## TASK ITEM
Both the line with "- IPO9 (importin 9)" and the line with "- LAMP2 (lysosome" in the records below must appear in the output, along with every line between them, exactly and with nothing added.

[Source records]
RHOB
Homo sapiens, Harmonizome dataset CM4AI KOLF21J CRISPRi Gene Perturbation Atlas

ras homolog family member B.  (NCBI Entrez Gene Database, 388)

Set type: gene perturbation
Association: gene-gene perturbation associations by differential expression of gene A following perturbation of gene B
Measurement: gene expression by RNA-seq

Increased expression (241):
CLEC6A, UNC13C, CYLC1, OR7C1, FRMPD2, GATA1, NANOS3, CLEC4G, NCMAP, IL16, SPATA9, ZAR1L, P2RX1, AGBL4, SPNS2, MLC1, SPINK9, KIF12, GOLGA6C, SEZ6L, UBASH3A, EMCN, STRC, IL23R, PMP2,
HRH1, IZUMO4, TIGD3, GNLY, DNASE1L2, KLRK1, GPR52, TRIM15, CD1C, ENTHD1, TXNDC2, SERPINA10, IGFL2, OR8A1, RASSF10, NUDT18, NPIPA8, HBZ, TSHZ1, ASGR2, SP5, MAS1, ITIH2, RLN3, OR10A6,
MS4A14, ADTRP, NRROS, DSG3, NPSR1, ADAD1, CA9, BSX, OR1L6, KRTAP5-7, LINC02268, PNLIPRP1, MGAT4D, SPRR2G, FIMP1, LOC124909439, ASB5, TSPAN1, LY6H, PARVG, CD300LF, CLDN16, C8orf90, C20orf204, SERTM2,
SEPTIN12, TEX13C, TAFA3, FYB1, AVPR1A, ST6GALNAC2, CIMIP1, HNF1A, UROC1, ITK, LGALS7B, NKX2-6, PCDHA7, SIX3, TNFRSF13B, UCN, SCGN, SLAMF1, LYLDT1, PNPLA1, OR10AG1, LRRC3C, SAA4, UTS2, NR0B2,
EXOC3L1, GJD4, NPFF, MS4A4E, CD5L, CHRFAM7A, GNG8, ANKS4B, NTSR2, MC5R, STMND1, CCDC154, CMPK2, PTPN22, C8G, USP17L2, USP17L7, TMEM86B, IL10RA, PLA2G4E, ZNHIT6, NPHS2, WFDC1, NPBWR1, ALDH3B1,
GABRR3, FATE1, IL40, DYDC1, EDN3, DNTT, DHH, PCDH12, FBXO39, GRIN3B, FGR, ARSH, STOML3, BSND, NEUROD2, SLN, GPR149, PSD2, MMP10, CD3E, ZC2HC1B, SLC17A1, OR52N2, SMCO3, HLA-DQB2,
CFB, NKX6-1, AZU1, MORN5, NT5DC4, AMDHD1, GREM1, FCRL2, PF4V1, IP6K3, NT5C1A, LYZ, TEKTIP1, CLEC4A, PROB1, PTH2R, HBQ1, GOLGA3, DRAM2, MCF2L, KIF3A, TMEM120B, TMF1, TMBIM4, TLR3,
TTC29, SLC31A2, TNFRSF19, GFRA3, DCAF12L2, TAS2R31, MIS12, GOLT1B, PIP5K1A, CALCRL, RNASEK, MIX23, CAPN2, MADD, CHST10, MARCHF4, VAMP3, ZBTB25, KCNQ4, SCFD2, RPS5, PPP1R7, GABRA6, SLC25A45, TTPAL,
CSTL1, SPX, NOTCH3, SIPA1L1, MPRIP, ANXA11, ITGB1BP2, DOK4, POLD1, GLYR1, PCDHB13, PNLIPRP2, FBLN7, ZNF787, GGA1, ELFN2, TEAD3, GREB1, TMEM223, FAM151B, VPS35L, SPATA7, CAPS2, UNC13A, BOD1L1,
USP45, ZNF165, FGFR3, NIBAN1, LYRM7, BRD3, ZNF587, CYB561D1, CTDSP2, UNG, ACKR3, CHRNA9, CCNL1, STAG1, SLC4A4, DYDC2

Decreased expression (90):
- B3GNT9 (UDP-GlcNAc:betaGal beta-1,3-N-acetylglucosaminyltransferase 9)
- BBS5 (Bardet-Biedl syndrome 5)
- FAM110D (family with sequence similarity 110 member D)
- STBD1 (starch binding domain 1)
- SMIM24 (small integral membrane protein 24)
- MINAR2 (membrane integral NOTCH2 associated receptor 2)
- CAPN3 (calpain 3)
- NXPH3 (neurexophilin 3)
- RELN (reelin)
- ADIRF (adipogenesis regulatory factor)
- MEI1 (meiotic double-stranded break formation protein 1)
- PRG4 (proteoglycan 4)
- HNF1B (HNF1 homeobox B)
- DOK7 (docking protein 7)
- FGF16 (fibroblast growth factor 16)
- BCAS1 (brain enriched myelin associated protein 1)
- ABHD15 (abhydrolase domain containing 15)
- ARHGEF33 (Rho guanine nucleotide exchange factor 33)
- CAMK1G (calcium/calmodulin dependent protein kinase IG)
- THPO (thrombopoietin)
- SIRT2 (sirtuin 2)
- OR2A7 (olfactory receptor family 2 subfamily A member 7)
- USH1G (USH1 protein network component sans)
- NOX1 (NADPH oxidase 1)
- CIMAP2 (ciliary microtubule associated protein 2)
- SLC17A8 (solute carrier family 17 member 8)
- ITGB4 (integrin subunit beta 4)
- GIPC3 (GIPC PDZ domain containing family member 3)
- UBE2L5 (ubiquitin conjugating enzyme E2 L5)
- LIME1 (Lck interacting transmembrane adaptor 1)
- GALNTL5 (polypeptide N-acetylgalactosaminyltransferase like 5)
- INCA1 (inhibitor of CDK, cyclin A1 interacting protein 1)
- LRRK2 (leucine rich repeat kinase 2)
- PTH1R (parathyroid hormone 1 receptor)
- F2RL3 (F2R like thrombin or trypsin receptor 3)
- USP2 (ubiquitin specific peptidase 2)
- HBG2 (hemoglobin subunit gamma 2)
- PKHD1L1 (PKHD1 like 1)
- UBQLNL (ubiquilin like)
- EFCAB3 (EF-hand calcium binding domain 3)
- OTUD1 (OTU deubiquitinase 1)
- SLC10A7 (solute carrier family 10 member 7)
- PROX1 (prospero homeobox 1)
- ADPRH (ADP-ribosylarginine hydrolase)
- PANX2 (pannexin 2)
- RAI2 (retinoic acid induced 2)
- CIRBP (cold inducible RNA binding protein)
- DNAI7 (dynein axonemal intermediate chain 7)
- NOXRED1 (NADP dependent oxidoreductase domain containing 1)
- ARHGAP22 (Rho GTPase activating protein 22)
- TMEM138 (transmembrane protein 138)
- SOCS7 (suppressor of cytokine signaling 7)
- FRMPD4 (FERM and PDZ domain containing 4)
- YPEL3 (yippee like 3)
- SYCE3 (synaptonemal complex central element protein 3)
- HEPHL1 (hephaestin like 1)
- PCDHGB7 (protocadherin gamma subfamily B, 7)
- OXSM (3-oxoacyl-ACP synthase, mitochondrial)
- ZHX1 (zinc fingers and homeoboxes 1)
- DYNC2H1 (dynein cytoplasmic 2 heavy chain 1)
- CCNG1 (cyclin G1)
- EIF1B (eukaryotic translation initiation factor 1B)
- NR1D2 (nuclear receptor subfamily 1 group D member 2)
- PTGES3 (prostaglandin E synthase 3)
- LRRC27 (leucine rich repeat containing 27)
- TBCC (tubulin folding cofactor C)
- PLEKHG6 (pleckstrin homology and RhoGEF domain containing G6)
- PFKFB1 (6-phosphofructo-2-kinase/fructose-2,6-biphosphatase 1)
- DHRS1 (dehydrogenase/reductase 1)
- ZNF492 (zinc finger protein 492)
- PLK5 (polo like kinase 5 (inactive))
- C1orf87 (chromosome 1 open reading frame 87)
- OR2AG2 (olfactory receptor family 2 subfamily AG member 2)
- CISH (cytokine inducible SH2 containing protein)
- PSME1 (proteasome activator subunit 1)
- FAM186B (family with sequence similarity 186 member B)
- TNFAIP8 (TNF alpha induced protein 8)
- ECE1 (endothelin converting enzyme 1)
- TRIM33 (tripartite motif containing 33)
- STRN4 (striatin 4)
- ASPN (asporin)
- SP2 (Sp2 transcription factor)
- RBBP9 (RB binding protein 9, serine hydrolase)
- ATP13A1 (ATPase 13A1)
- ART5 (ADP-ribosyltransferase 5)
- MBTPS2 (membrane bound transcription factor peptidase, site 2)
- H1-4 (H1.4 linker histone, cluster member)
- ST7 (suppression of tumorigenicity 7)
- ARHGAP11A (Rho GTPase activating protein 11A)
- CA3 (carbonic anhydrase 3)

---

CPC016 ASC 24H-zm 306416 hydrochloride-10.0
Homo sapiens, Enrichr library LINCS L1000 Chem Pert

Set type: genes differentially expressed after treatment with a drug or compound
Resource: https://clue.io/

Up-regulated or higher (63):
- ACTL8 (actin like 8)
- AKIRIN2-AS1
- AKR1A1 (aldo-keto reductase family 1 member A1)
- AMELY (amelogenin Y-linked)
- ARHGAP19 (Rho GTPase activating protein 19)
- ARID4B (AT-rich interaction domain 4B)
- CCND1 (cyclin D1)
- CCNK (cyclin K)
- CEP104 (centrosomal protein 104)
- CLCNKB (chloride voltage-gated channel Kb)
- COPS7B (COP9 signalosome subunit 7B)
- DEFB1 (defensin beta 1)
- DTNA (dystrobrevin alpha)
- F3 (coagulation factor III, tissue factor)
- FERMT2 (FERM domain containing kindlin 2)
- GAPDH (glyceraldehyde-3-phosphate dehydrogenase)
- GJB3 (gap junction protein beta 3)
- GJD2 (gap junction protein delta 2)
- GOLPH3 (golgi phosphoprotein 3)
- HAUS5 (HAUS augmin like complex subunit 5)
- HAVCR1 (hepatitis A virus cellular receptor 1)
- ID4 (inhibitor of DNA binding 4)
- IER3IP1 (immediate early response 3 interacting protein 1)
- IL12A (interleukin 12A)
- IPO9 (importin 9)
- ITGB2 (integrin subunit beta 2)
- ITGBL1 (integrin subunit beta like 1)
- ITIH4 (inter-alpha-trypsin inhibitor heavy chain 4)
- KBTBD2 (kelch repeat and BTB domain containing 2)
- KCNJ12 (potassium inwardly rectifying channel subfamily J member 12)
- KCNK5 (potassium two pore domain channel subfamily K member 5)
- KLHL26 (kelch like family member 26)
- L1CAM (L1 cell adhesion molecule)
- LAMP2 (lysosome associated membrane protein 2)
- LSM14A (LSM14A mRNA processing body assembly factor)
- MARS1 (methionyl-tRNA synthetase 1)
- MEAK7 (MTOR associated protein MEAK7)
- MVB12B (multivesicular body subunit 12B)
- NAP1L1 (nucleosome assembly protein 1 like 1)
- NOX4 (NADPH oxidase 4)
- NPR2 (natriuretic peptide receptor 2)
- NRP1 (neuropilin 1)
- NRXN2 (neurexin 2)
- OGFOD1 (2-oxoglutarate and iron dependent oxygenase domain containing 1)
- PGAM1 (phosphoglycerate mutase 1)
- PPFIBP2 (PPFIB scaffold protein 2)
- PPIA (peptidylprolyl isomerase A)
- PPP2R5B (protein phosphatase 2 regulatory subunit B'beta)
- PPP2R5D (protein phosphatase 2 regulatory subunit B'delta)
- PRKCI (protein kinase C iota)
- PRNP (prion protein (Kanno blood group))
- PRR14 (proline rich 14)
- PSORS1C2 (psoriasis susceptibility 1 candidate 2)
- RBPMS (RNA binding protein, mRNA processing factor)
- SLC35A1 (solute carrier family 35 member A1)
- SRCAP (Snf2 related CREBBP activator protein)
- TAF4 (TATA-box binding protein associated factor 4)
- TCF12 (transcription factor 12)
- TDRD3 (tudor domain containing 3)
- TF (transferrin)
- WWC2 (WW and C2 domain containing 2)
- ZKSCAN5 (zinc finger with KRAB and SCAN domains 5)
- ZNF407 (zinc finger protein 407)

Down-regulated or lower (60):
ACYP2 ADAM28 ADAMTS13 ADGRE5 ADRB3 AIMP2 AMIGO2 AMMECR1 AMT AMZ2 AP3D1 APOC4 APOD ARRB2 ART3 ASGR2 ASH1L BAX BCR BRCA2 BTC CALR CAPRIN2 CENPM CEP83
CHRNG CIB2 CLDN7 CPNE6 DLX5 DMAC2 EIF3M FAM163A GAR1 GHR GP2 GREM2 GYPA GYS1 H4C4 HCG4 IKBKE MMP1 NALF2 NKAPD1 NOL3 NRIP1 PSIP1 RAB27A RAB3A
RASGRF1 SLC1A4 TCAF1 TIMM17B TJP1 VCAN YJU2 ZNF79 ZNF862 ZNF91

...

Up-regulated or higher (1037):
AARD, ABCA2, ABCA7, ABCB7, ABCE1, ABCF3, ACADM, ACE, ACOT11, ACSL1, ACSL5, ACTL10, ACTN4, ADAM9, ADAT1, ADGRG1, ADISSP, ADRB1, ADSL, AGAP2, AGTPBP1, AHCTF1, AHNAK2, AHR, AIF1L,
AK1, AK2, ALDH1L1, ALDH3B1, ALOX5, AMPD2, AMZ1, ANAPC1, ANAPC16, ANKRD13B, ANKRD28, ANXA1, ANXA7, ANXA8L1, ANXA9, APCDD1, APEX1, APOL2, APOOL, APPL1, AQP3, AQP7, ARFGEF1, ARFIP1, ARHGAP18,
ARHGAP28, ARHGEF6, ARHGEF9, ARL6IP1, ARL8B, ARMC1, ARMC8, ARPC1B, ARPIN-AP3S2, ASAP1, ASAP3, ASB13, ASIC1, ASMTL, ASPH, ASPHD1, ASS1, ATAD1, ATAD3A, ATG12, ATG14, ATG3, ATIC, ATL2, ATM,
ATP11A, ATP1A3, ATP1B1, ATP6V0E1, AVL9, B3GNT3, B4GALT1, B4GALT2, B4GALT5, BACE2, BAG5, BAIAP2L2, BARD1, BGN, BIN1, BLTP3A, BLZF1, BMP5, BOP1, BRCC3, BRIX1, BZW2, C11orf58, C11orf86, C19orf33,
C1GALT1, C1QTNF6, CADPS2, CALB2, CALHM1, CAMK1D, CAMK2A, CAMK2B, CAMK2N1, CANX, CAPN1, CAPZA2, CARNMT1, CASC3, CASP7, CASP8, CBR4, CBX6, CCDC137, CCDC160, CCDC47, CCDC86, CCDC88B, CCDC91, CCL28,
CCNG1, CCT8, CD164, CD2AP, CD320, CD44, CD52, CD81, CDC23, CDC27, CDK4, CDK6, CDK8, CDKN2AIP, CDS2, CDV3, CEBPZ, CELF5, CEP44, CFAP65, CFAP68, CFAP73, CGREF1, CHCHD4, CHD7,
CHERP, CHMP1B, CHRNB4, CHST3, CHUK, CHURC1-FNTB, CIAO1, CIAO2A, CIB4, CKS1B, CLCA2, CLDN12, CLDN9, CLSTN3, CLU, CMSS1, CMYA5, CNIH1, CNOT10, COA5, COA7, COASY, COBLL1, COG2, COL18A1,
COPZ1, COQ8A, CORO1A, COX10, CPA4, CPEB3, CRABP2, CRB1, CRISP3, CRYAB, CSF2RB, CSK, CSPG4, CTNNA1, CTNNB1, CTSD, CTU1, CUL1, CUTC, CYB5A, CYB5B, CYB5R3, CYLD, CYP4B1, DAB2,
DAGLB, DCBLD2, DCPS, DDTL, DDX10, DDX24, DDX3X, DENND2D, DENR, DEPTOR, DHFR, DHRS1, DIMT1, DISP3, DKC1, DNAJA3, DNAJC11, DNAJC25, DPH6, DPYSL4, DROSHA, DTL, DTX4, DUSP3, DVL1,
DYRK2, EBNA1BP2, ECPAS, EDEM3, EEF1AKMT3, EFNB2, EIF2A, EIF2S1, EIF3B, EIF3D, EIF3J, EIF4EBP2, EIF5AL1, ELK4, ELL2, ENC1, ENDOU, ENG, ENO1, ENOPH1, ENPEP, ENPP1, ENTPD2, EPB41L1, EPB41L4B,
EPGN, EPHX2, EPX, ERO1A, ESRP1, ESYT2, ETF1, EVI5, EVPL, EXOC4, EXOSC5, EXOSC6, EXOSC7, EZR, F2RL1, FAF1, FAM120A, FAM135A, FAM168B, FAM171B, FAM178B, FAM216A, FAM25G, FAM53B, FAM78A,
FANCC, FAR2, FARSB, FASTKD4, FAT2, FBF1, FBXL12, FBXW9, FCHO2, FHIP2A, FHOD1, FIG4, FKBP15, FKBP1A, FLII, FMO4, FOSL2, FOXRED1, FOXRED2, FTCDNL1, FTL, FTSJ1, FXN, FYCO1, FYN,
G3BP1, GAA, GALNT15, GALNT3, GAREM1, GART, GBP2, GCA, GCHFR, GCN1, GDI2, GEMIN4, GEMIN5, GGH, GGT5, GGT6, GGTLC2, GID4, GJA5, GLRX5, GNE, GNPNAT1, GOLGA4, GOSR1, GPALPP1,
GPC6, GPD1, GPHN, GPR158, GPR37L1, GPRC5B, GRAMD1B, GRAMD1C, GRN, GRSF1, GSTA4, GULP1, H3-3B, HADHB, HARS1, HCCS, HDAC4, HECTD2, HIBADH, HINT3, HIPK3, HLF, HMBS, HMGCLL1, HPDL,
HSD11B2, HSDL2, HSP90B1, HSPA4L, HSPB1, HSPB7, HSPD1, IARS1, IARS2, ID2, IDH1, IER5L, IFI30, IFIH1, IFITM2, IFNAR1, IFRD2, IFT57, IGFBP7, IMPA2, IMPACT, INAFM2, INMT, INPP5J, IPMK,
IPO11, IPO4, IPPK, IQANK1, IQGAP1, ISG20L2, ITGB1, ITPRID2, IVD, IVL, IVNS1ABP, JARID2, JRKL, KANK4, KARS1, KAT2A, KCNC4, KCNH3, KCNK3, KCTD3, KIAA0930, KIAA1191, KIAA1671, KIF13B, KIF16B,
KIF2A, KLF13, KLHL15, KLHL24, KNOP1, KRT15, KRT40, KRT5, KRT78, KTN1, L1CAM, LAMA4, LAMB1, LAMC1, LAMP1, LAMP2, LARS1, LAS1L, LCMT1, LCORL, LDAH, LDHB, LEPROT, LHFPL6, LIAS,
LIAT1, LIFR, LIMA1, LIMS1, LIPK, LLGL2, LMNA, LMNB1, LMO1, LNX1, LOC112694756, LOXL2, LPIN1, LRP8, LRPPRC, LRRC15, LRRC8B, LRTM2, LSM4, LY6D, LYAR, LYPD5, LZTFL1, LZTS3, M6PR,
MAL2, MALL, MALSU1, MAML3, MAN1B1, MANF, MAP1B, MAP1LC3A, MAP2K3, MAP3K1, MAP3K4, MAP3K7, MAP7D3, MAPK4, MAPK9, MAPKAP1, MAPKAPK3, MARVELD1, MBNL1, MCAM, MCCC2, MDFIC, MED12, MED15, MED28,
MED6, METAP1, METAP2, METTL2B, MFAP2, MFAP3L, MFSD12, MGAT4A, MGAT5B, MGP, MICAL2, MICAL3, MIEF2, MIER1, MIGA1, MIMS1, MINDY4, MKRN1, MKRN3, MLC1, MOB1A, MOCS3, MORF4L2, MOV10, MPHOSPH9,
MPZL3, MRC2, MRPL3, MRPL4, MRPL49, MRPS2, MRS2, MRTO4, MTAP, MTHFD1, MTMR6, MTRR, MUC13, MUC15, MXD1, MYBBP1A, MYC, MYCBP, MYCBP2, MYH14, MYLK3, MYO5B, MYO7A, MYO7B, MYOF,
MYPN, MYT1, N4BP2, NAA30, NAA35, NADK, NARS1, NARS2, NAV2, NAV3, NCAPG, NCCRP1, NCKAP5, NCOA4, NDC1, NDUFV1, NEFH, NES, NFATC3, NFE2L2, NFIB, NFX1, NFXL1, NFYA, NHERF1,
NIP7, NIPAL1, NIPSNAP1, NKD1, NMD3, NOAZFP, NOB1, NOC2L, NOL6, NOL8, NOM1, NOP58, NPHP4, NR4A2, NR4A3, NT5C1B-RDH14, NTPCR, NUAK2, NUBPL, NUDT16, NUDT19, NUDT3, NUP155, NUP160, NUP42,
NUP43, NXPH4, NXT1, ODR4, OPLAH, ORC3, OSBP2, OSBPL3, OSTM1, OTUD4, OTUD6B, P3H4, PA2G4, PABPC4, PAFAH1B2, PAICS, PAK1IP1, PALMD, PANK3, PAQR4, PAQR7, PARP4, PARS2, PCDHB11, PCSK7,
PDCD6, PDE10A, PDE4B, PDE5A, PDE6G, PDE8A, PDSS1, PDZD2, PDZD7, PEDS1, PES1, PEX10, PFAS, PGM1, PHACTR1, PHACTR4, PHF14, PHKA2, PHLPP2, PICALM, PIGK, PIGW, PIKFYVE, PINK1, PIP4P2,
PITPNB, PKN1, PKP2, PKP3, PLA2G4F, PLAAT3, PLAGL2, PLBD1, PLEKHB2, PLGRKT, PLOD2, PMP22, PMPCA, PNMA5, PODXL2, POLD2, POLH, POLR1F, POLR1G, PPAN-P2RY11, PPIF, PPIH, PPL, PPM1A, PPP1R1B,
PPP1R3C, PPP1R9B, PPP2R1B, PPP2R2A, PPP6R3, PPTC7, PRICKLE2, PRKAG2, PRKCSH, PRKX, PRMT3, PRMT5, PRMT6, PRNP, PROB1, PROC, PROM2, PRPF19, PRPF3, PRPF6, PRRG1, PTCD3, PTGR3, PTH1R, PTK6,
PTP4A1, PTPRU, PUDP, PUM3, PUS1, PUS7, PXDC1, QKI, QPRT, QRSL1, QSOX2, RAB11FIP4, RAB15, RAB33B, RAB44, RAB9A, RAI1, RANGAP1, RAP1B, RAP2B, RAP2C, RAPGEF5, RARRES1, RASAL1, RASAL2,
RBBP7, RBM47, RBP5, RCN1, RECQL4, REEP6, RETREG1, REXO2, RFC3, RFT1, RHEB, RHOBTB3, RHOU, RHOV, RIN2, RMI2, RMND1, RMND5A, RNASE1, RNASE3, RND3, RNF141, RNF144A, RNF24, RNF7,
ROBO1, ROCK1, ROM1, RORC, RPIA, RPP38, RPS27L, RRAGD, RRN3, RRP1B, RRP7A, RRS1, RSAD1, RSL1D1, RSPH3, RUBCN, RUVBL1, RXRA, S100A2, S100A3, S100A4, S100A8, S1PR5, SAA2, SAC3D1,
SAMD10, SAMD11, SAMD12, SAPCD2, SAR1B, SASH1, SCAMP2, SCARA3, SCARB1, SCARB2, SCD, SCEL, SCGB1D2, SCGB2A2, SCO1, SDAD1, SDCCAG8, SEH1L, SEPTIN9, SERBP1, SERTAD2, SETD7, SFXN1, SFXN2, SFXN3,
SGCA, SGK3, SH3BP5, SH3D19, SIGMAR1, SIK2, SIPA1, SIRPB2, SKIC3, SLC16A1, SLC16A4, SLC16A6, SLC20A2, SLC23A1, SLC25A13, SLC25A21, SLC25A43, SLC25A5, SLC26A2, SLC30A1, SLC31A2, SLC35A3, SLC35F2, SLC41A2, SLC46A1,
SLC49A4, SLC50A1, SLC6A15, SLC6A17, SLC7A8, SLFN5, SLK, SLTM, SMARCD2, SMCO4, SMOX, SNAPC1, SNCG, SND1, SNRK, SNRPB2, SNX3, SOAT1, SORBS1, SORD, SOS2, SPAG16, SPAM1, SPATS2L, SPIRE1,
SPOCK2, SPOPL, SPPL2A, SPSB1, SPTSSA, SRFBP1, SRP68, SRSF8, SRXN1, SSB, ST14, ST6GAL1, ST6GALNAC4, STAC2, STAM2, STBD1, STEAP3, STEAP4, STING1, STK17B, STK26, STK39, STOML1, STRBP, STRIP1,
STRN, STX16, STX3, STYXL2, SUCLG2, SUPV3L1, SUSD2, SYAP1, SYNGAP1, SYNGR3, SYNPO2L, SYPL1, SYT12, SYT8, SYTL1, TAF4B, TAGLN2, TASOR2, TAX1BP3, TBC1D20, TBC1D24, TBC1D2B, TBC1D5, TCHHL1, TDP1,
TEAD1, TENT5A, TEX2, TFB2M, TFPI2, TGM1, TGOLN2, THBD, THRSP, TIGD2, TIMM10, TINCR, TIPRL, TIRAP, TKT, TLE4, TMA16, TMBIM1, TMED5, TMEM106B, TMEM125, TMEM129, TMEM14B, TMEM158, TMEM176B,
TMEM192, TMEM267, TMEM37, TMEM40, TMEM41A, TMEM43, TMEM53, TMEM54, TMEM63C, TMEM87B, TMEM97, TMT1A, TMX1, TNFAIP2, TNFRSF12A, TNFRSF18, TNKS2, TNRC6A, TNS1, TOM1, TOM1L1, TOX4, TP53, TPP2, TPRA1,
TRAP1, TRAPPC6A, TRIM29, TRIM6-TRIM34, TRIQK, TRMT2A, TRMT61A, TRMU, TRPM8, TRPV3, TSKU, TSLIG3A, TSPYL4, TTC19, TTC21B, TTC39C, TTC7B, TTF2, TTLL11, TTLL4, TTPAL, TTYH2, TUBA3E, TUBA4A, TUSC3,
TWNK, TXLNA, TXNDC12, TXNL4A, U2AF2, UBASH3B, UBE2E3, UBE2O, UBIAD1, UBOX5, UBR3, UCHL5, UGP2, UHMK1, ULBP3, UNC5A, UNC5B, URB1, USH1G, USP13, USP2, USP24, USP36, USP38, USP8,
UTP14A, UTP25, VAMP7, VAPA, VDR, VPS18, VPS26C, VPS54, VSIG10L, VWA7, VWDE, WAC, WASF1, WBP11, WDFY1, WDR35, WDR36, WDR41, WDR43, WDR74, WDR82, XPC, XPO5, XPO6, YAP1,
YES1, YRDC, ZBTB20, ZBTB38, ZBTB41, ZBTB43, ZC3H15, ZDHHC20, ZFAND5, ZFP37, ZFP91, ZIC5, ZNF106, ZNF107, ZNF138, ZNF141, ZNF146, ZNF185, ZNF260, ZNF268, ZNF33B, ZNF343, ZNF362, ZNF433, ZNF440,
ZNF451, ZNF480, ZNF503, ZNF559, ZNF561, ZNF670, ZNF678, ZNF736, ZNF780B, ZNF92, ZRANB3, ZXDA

## ANSWER BELOW
- IPO9 (importin 9)
- ITGB2 (integrin subunit beta 2)
- ITGBL1 (integrin subunit beta like 1)
- ITIH4 (inter-alpha-trypsin inhibitor heavy chain 4)
- KBTBD2 (kelch repeat and BTB domain containing 2)
- KCNJ12 (potassium inwardly rectifying channel subfamily J member 12)
- KCNK5 (potassium two pore domain channel subfamily K member 5)
- KLHL26 (kelch like family member 26)
- L1CAM (L1 cell adhesion molecule)
- LAMP2 (lysosome associated membrane protein 2)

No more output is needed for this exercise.